Top of Provided entries

Methylthioribose-1-phosphate isomerase (gene MRI1, UniProt Q9BV20, HMDBP11840, locus 19p13.2); also called M1Pi, MTR-1-P isomerase, Mediator of RhoA-dependent invasion, S-methyl-5-thioribose-1-phosphate isomerase, Translation initiation factor eIF-2B subunit alpha/beta/delta-like protein

Organism: Homo sapiens
EC: 5.3.1.23
Specific function: Catalyzes the interconversion of methylthioribose-1-phosphate (MTR-1-P) into methylthioribulose-1-phosphate (MTRu-1-P). Independently from catalytic activity, promotes cell invasion in response to constitutive RhoA activation by promoting FAK tyrosine phosphorylation and stress fiber turnover.

Reactions:
5-Methylthioribose 1-phosphate = 5-Methylthioribulose 1-phosphate (experimental data; R04420)

Pathways:
Cysteine and methionine metabolism (map00270); L-methionine biosynthesis via salvage pathway

Associated metabolites:
5-Methylthioribose 1-phosphate; 5-Methylthioribulose 1-phosphate

Gene Ontology:
Biological process: polyamine metabolic process; L-methionine salvage from methylthioadenosine
Cellular component: cytosol; cell projection; nucleus
Molecular function: S-methyl-5-thioribose-1-phosphate isomerase activity
MNXR196483: t-plasminogen activator

Reaction: a plasminogen (MNXM1566574) + H2O (WATER) = a plasmin (MNXM9031)
Not balanced or not checked.
Compounds:
- a plasminogen (MNXM1566574; metacycM:Plasminogens)
- H2O (WATER; mnx:WATER), H2O, charge 0, SMILES [H]O[H]
- a plasmin (MNXM9031; metacycM:Plasmins)
EC numbers: 3.4.21.68 (t-plasminogen activator); 3.4.21.73 (u-plasminogen activator)

The same reaction in each source database:
- MetaCyc 3.4.21.68-RXN: H2O + a plasminogen => a plasmin
- MetaCyc 3.4.21.73-RXN: H2O + a plasminogen => a plasmin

Bottom of Provided entries

Task to carry out | What you return must match the records above exactly.

Exercise output |
Methylthioribose-1-phosphate isomerase (gene MRI1, UniProt Q9BV20, HMDBP11840, locus 19p13.2); also called M1Pi, MTR-1-P isomerase, Mediator of RhoA-dependent invasion, S-methyl-5-thioribose-1-phosphate isomerase, Translation initiation factor eIF-2B subunit alpha/beta/delta-like protein

Organism: Homo sapiens
EC: 5.3.1.23
Specific function: Catalyzes the interconversion of methylthioribose-1-phosphate (MTR-1-P) into methylthioribulose-1-phosphate (MTRu-1-P). Independently from catalytic activity, promotes cell invasion in response to constitutive RhoA activation by promoting FAK tyrosine phosphorylation and stress fiber turnover.

Reactions:
5-Methylthioribose 1-phosphate = 5-Methylthioribulose 1-phosphate (experimental data; R04420)

Pathways:
Cysteine and methionine metabolism (map00270); L-methionine biosynthesis via salvage pathway

Associated metabolites:
5-Methylthioribose 1-phosphate; 5-Methylthioribulose 1-phosphate

Gene Ontology:
Biological process: polyamine metabolic process; L-methionine salvage from methylthioadenosine
Cellular component: cytosol; cell projection; nucleus
Molecular function: S-methyl-5-thioribose-1-phosphate isomerase activity
MNXR196483: t-plasminogen activator

Reaction: a plasminogen (MNXM1566574) + H2O (WATER) = a plasmin (MNXM9031)
Not balanced or not checked.
Compounds:
- a plasminogen (MNXM1566574; metacycM:Plasminogens)
- H2O (WATER; mnx:WATER), H2O, charge 0, SMILES [H]O[H]
- a plasmin (MNXM9031; metacycM:Plasmins)
EC numbers: 3.4.21.68 (t-plasminogen activator); 3.4.21.73 (u-plasminogen activator)

The same reaction in each source database:
- MetaCyc 3.4.21.68-RXN: H2O + a plasminogen => a plasmin
- MetaCyc 3.4.21.73-RXN: H2O + a plasminogen => a plasmin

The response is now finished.